WHAT TO PRODUCE: Number of lines with the string "Leptodesmis" in the entries below: report it, and nothing besides.

+++ GIVEN ENTRIES +++

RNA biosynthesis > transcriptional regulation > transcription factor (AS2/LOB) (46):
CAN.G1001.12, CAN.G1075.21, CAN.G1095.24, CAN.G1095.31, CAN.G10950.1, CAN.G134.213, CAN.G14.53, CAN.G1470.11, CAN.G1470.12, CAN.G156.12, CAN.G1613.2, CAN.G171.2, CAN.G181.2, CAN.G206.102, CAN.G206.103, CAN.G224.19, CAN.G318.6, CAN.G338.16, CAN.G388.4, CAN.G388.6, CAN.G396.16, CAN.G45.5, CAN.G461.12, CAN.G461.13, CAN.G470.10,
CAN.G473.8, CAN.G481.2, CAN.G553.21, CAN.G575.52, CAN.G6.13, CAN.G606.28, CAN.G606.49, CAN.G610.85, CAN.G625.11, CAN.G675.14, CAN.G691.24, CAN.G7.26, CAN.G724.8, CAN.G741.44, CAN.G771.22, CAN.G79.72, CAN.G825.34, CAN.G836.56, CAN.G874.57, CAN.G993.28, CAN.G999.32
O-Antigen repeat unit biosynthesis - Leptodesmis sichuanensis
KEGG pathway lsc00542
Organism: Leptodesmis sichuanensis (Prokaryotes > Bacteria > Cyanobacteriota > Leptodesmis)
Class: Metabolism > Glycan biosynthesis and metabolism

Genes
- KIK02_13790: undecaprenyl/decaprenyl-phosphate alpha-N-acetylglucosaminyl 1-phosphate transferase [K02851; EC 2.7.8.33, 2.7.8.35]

+++

YOUR SOLUTION: 2